## Task statement:
Stop at the line containing "RRM2, SLC2A1, TK1": every line of the listing from the first up to that one must be set down exactly.

## Input material:
Source: Rummagene, which extracts columns of genes from supplementary tables. Genes are given as human symbols even where the study used another organism, and not in the table's order.

Genes (10): CENPQ DEK MCM6 MMUT PRIM2 RBMX SRSF3 TIMELESS TJAP1 TXNDC16
Column: CMMM2021-8494260.nxml--Gene_symbol
Caption: GEPIA database and LinkedOmics database. PRIM2 is a correlated gene (Figures 5(a) and 5(b), **Table 2**  Coexpression profile of MCM3 identified using the GEPIA databasePRIM2MCM6MUTCENPQTIMELESSDEKSRSF3TJAP1TXNDC16RBMX

Paper: PMC8523256
Paper: PMC12101037
Gene lists read by software from the paper's tables and supplementary files (Rummagene). Names were converted to human gene symbols, whatever the organism studied; row order is not kept.

Column: 12890_2025_3694_MOESM4_ESM.docx-0-id
Genes (25): ANLN, BIRC5, BUB1B, CACNA2D2, CCNA2, CCNB1, CDK1, CDKN3, CENPU, CYP4B1, DLGAP5, FOXM1, HJURP, HMMR, KIF23, KPNA2, MAD2L1, MKI67, NEK2, NUSAP1, PLK1, PRC1, RRM2, SLC2A1, TK1
Column: 41467_2024_44958_MOESM6_ESM.xlsx-Supplementary_Figure_3a-192_elements_included_exclusively_in_A549-ACE2
Genes (192): GNB2 APOBEC3C TUBB PDCD6 PSMD4 RPS18 ANXA1 GSR RPL35A NME2 TSPAN14 RPL27 ANXA2 ANXA4 ATP1B3 HSPA1A TCP1 HNRNPC LIMS1 CAPN2 TKT LAMB1 BROX ACTN1 YWHAB EEF1G CTNNA1 GNAS ACE2 ANXA6 RPL4 RPL23 EPHA2 SQSTM1 PSMC4 ALDH3B1 BASP1 TM9SF3 VPS35 ITGA2 PFN1 HSPA8 KPNB1 GPRC5A CAD RPL30 TFRC RPL17 SYNCRIP GNB1 ANXA11 C8B CTNNB1 RPL21 TPP2 RHOA HSPA4 CCT4 RPL10 YWHAE UBA1 P4HB LDHB HNRNPK HNRNPA3 CORO1C IGF2BP3 CA12 CLTC H2BC12 RPS17 COPB1 RAB2A ATP2B1 GDI2 TMED10 GNAI1 KIF23 RPL10A SLC2A3 FAM3C RHOG PARP4 ACO1 CALR PSMC1 CD109 ENO1 RPS6 RAB10 TPM4 GPRC5C LDHA CLIC1 ILF2 RPS14 ITGB4 ITGA6 ADAM10 MACROH2A1 ARHGDIA ITGB5 EGFR RTN4 DNAJA1 YWHAG PSMC3 TPI1 ADAM9 LAMC1 PARP1 IQGAP1 RPS20 SLC1A5 PLXNB2 RPS9 BPNT2 EIF2S3 UBR4 PCBP1 ARPC1B ITGAV HNRNPH1 CPNE3 CD9 KIF5B PGAM1 MELTF CLU PGK1 CAV1 STRA6 RPL13A EZR SEPTIN2 RPLP0 TSPAN6 FLOT1 RPL18 BSG CSNK2A1 XRCC5 H1-4 CCT5 RPS16 CPNE2 TRIM47 PAICS GPI CD44 DDX6 ATP1A1 GAPDH PSMB5 EIF3C PDIA3 GGT1 ACTG1 CCT7 PRDX6 MYO1C PDCD6IP PCBP2 MARCKS EIF3A PPP1CA RPL6 C1QBP ANPEP PSMD12 ACTR3 RPL18A TUBB4B AKR1B10 RPL5 RUVBL1 ALDH3A1 OAS3 MSN CNP PTGFRN PTBP1 NQO1 AKR1B1 APP EIF5A RPS24 RRAS KTN1 TGFBI AKR1C2 H4C1

Column: 41467_2024_44958_MOESM6_ESM.xlsx-Supplementary_Figure_3a-35_common_elements_in_A549-ACE2_and_Calu-3
Genes (34): HMGA1 DPYSL2 FLNB PSMD6 EIF4A1 CCT8 TOP1 COPA VCP EIF3L RPS8 PKM NAP1L1 HSP90AA1 EEF2 DARS1 SPTAN1 KARS1 NPM1 FASN CAP1 ALDOA MTHFD1 G3BP2 XRCC6 HNRNPA2B1 SEPTIN7 G6PD ATIC RPS5 SPTBN1 ACTN4 SND1 ACLY

Column: 41467_2024_44958_MOESM6_ESM.xlsx-Supplementary_Figure_3a-70_elements_included_exclusively_in_Calu-3
Genes (70): PSMA3 LRRC47 ALDH1A2 USP14 EPRS1 PDXK ADH5 PA2G4 TPM1 EIF2S2 DKC1 PRPF19 LSM4 GFPT1 EIF2S1 LMAN1 EIF3M TPM3 MCM7 COPG1 HSP90AB1 EIF4G1 SRI SET EIF4A3 CSE1L SEC23A DDX39B SNRNP200 TXNRD1 AARS1 EIF3D ARHGAP1 SSB EIF3I CNBP HNRNPD SNRNP40 PPP2CB DDX17 AIMP1 STAT1 VARS1 ALDH1A3 GMPS UGP2 PSMA1 USO1 RPL22 USP9X ATG16L1 PYGB ACACA WDR1 RAN PSMA6 HMGN2 STIP1 GSPT1 DHX15 RPS10 PSMA7 CBR1 H2AC21 PSMB7 IPO7 PLEC TEP1 EML4 H2AZ2

Column: 41467_2024_44958_MOESM6_ESM.xlsx-Supplementary_Figure_3a-13_common_elements_in_A549-ACE2_Calu-3_and_Affinity_capture
Genes (13): HNRNPA1 CCT2 DYNC1H1 YBX1 STRAP RPS13 PSMD2 RPL7A PSMD1 G3BP1 CCT3 FLNA PSMC5

Column: 41467_2024_44958_MOESM6_ESM.xlsx-Supplementary_Figure_3a-44_common_elements_in_A549-ACE2_and_Affinity_capture
Genes (44): VIM SLC7A5 CD151 TLN1 IGF2BP1 TM9SF2 ITGA3 RPL14 RPS2 RPS11 ALDH1A1 UGDH RUVBL2 RPL7 RPL15 TGM2 GALNT2 HNRNPU DDX3X PFKP RPS3A PSMD3 SLC3A2 YBX3 NT5E LGALS3BP RPL3 MVP MYOF ZC3HAV1 ITGB1 RPS26 COL18A1 RAB6A HLA-A RPS4X IMPDH2 PABPC1 RPL8 AGRN CFL1 DHX9 CCT6A HSPG2

Column: 41467_2024_44958_MOESM6_ESM.xlsx-Supplementary_Figure_3a-12_elements_included_exclusively_in_Affinity_capture
Genes (12): PPP1CB SLC2A1 LAMA5 CD59 PODXL SFPQ PRNP ARF3 GNAI3 TM4SF1 PABPC4 NUDT21

Column: 41467_2024_44958_MOESM6_ESM.xlsx-Supplementary_Fig_7-All_quantified_proteins
Genes (343): TLN1 SND1 SLC2A3 CNP RUVBL2 DYNC1H1 IGF2BP1 RPL21 MVP ANPEP PSMD3 CORO1C CALR EEF1G DSP WDR1 SYNCRIP ITGA6 PGAM1 ACTA1 APP PFKP MYH9 CCT5 H4C1 TGM2 EIF5A PSMB1 GDI2 TPI1 TGM3 RPL27 TPP2 BSG AHNAK AKR1B10 VCL EPHA2 RPS18 HSPA5 SEPTIN2 DARS1 RPS14 PSMD1 ANXA2 RAC1 HNRNPA3 S100A8 PPP1CA GAPDH PTGFRN ARF3 DPYSL2 ACO1 RPS17 NAP1L1 RPL8 EIF3L ARF6 RPS13 PRDX6 GPRC5A C1QBP LDHB VCP HNRNPC LAMC1 IQGAP1 ACTG1 TPM4 RPS3A AKR1C2 MYOF OAS3 PSMB5 GNB1 RPS11 RPS3 PCBP1 SERPINB3 ADAM10 CASP14 BROX CCT6A RPL7 KIF23 PPIA CD109 RPS9 G6PD RAB6A IMPDH2 RUVBL1 RPL14 SLC3A2 H2AC14 RRAS NPM1 VPS35 HSPA8 ATP1B3 NT5E TUBB4B NME2 G3BP2 TM9SF3 DSG1 FLNB H2BC12 SPTAN1 MELTF FAM3C ALDH1A1 EGFR TRIM47 PSMC3 HSPA1A XRCC5 PSMD6 AHCY RPS5 TSPAN6 ILF2 EEF2 PSMD12 GNAI2 ITGB4 MACROH2A1 PSMA3 RPL6 HNRNPH1 ANXA1 ATP1A1 ATIC ITGB5 BLMH HSPD1 HLA-B G3BP1 HSPA4 CAP1 RPL30 JUP YWHAQ LDHA ITGB1 PKM CTNNA1 FERMT3 RPL15 CCT8 TM9SF2 ITGA3 UGDH RPL17 EIF3A C8B APOBEC3C EIF3C RPS8 EIF2S3 ADAM9 ACLY PCBP2 P4HB RPL10A MTHFD1 YWHAB FN1 SDCBP ITGA2 FLNA ALDH3B1 PAICS IGF2BP3 H1-4 GNAI1 YWHAG DDX3X HLA-A RPS26 RPL4 TSPAN14 SBSN UBR4 ANXA6 CPNE2 PABPC1 NQO1 EIF4A1 SPTBN1 RAB2A STRA6 FTH1 CAPN2 ACTR3 ILK ARG1 GGT1 ACTN4 PSMD2 COL18A1 HNRNPU CLIC1 GSDMA ZC3HAV1 YBX3 ALDOA LIMS1 CPNE3 RPL5 YWHAZ RAN KIF5B LMNA PGK1 ANXA11 VIM TUBB GSR KPNB1 LGALS3BP GNB2 PDCD6IP ACTN1 RAB10 HSP90AA1 PSMC4 RPL10 ITGAV CSNK2A1 RPS20 CLU ANXA4 OLFML3 PSMB3 ARHGDIA RPL13A DNAJA1 YWHAE RTN4 HNRNPK ARPC1B TOP1 PARP1 PTBP1 COPA YBX1 PLXNB2 EZR PARP4 RPL18 SQSTM1 GPI RPS24 BASP1 ENO1 PSMC1 MYO1C PSMA7 H3C15 CD9 TAGLN2 DDX6 RPL23 LAMB1 ANXA5 RHOG PSMC5 GNAS STRAP RPL7A CAD RAB5C LAMA5 PSMD4 CA12 CCT3 KARS1 HSP90B1 HSPB1 RPLP0 RPS16 FASN HSP90AB1 EHD3 RPS27A SLC1A5 CLTC ALDH3A1 GALNT2 BPNT2 PFN1 SEPTIN7 RPS4X RPL18A DHX9 RHOA ABCC1 PDIA3 CD44 ACE2 TXN CCT4 RPS6 SLC7A5 MARCKS AKR1B1 HNRNPA1 PSMB4 AGRN SLC2A1 CFL1 PRDX1 DSC1 CTNNB1 GPRC5C UBA1 TKT TCP1 ATP2B1 RPL3 RPL35A HNRNPA2B1 CCT2 RPS2 COPB1 MSN RPLP2 TMED10 TFRC PARVB PDCD6 CD151 TGFBI CCT7 HSPG2 FLOT1 XRCC6 RAP1B KTN1 PKP1 CAV1

Column: 41467_2024_44958_MOESM6_ESM.xlsx-Supplementary_Fig_7-Enriched_protein_in_interaction_with_viral_structural_protein
Genes (197): RPL7A CA12 ALDOA XRCC5 EIF4A1 ITGA6 CD151 ATP1A1 CALR RPL6 YBX3 RPL35A PPP1CA GNAI1 HNRNPU LGALS3BP RPL7 RHOG ZC3HAV1 GDI2 ACLY RPL18 PRDX6 CLIC1 LAMC1 UBA1 ILF2 PSMD1 YWHAG RPL3 ACTN1 RAB6A RPS13 EPHA2 GPI KTN1 RHOA RPL8 APOBEC3C MYO1C SND1 RPL13A PCBP2 SLC3A2 SPTBN1 ACE2 H4C1 COPA ACTN4 HNRNPC HSPA4 VPS35 RPL5 ALDH3B1 ADAM10 TPM4 GPRC5A LDHB GNAS HNRNPA1 VIM SQSTM1 CFL1 RPL14 PARP1 ATP2B1 FLOT1 DNAJA1 RPL17 MSN RPS24 CLU ARPC1B RPS6 SYNCRIP ATP1B3 RPS11 AKR1B1 IGF2BP3 ATIC H2BC12 RPL15 RPL4 HNRNPA3 DDX3X RUVBL2 MTHFD1 YBX1 PSMD6 EIF2S3 DARS1 TM9SF3 H1-4 P4HB EEF2 RPS9 PFN1 PKM CNP GPRC5C ALDH1A1 SLC1A5 RAB2A MYOF UBR4 NQO1 ITGA2 HSPA8 UGDH MARCKS G3BP1 RPS26 IMPDH2 RPS17 APP PSMD2 PTBP1 TLN1 PLXNB2 TM9SF2 PABPC1 CD44 PSMD4 HLA-A ITGB5 RAB10 SPTAN1 TUBB PSMC1 ACTR3 TFRC ITGB1 CAV1 RPS5 RPL10 RPL27 ACO1 RPS4X EZR DPYSL2 RPL23 HNRNPA2B1 RPLP0 CPNE3 EGFR CTNNA1 RPL18A LDHA STRA6 KARS1 BSG PCBP1 IGF2BP1 RTN4 TUBB4B CAD RPS8 ANXA2 GSR PSMB5 RPS2 CSNK2A1 EIF3L BASP1 ITGA3 TCP1 ADAM9 C1QBP EIF5A ENO1 NME2 RPL30 CORO1C ITGAV PTGFRN RPS3A PFKP DHX9 SLC7A5 RPL10A ANXA1 STRAP GAPDH IQGAP1 KIF5B TSPAN14 G3BP2 RPL21 FLNA CLTC ARHGDIA SLC2A3 RPS14 TMED10 RPS16 CAPN2 PDIA3

Column: 41467_2024_44958_MOESM6_ESM.xlsx-Supplementary_Fig_7-Enriched_protein_in_interaction_with_viral_RNA
Genes (99): EIF3A ANXA1 PKM PTBP1 RPL3 HNRNPK ZC3HAV1 EZR PFN1 RPL6 RPS24 RPL21 KPNB1 YBX1 DDX3X RPL27 PABPC1 ENO1 PPP1CA MTHFD1 SND1 LDHB RPS13 ALDOA DHX9 PCBP2 RPS9 RPL7 STRAP RAB6A TPI1 GPI RPS6 RPS8 RPL14 CCT2 G3BP2 XRCC5 RPL17 HNRNPA3 RPS16 ANXA2 TKT EIF4A1 PARP1 RPL7A RPL15 PCBP1 NPM1 IGF2BP1 RPL5 CCT8 PGK1 HSPA8 XRCC6 HSP90AA1 RPS11 RPS26 ACTG1 RPL18A ACLY EIF5A FASN RPS2 DDX6 TM9SF2 RPL8 RPL4 FLNB G3BP1 HNRNPA2B1 HNRNPU RPS4X VIM RPL30 GAPDH HSPA4 EEF2 HNRNPC HNRNPA1 UBA1 EIF3C RPS5 SYNCRIP SQSTM1 ILF2 FLNA RPS20 RPS17 RPS3A ACTN4 TUBB4B YBX3 HNRNPH1 IGF2BP3 TUBB RPL23 RPS14 CFL1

## Your response:
Source: Rummagene, which extracts columns of genes from supplementary tables. Genes are given as human symbols even where the study used another organism, and not in the table's order.

Genes (10): CENPQ DEK MCM6 MMUT PRIM2 RBMX SRSF3 TIMELESS TJAP1 TXNDC16
Column: CMMM2021-8494260.nxml--Gene_symbol
Caption: GEPIA database and LinkedOmics database. PRIM2 is a correlated gene (Figures 5(a) and 5(b), **Table 2**  Coexpression profile of MCM3 identified using the GEPIA databasePRIM2MCM6MUTCENPQTIMELESSDEKSRSF3TJAP1TXNDC16RBMX

Paper: PMC8523256
Paper: PMC12101037
Gene lists read by software from the paper's tables and supplementary files (Rummagene). Names were converted to human gene symbols, whatever the organism studied; row order is not kept.

Column: 12890_2025_3694_MOESM4_ESM.docx-0-id
Genes (25): ANLN, BIRC5, BUB1B, CACNA2D2, CCNA2, CCNB1, CDK1, CDKN3, CENPU, CYP4B1, DLGAP5, FOXM1, HJURP, HMMR, KIF23, KPNA2, MAD2L1, MKI67, NEK2, NUSAP1, PLK1, PRC1, RRM2, SLC2A1, TK1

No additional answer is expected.